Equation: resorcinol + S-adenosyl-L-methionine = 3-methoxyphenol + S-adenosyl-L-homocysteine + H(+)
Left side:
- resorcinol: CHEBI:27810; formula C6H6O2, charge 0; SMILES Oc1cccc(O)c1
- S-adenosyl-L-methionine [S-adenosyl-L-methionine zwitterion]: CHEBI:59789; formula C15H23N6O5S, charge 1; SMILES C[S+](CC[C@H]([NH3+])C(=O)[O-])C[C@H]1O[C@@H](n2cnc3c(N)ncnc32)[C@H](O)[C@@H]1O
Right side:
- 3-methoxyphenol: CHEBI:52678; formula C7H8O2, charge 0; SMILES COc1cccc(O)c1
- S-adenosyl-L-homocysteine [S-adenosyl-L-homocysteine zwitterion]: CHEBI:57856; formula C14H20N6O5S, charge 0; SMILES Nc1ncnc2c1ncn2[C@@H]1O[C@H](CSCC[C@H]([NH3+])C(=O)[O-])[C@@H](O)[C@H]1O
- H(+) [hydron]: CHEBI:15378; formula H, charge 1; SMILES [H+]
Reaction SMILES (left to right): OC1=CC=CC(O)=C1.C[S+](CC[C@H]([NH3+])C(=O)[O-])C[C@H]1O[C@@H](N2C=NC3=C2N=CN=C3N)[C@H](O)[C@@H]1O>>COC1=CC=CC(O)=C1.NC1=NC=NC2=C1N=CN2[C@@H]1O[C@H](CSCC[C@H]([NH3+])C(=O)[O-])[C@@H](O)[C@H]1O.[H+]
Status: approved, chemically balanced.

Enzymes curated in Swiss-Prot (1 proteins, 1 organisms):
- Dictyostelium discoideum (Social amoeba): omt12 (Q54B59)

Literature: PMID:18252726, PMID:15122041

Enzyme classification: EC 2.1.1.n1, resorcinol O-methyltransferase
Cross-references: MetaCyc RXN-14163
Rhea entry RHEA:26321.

........

▶ _Exercise directions_
Search the entries for the word "formula". Copy every line where it occurs.

▶ _Exercise output_
- resorcinol: CHEBI:27810; formula C6H6O2, charge 0; SMILES Oc1cccc(O)c1
- S-adenosyl-L-methionine [S-adenosyl-L-methionine zwitterion]: CHEBI:59789; formula C15H23N6O5S, charge 1; SMILES C[S+](CC[C@H]([NH3+])C(=O)[O-])C[C@H]1O[C@@H](n2cnc3c(N)ncnc32)[C@H](O)[C@@H]1O
- 3-methoxyphenol: CHEBI:52678; formula C7H8O2, charge 0; SMILES COc1cccc(O)c1
- S-adenosyl-L-homocysteine [S-adenosyl-L-homocysteine zwitterion]: CHEBI:57856; formula C14H20N6O5S, charge 0; SMILES Nc1ncnc2c1ncn2[C@@H]1O[C@H](CSCC[C@H]([NH3+])C(=O)[O-])[C@@H](O)[C@H]1O
- H(+) [hydron]: CHEBI:15378; formula H, charge 1; SMILES [H+]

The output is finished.